2009/10/12 Jesús Guerrero <i92guboj@terra.es>

But there's one... That what the "system" set is about in first place. We
could argue if creating a new category would be any good or not, that's a
different issue. But there's already a list of packages that's considered
critical for a Gentoo system. That's what "system" is, and you will get a
big red waning when trying to uninstall one package belonging to this
category.

My point would be that the selection criteria isn't particularly robust/strict.  Iptunnel, df or du for example are not required to the best of my knowledge for system booting or emerges.  Dev-lang/python is on the other hand required for emerging (and is not a "sys" package).  I'm also not sure that the warnings are strict enough.  In order to upgrade a package (util-linux I think) recently I had to unmerge a library package on which it depended but which conflicted with an upgrade to said library.  The unmerge of the library package broke either fsck or mount (I can't remember which).  Had I tried to reboot before the upgrade was completed there would have been problems.

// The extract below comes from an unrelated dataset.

Paper: PMC8290418
Source: Rummagene, which extracts columns of genes from supplementary tables. Genes are given as human symbols even where the study used another organism, and not in the table's order.

Column: Data_Sheet_1.docx-2-Gene_Symbol
Caption: prognostic markers. Information on all the samples used in this study is given in **Supplementary Table 1**  Click here for additional data file
Genes (6): DUSP1, FAS, PMAIP1, PPP1R15A, PPP4C, TXNIP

Big "red warnings" are of no use when one is doing semi-automatic-upgrades (and colored encodings are normally disabled when one dumps the emerge output to a file).  What is needed is a separate indicator in emerge outputs indicating that an upgrade is potentially "Dangerous" or should require "Manual" intervention.  Anyone who is not a full time developer but who wants to maintain a relatively up-to-date Gentoo system (which IMO is its primary advantage over "packaged" releases such as RedHat, Ubuntu, etc.) is going to want to automate the nightly emerges as much as possible such that no user intervention is required.  And that probably works 90% of the time.  But there are those 5% of emerges that fail "reasonably" and require some intervention (e.g. bug reports) and those 0.1-1% of emerges that fail (or even succeed) with potential problems that could cost the user days.  It is that final category (and it isn't every binary produced by a sys* package) that I am suggesting warrants more attention.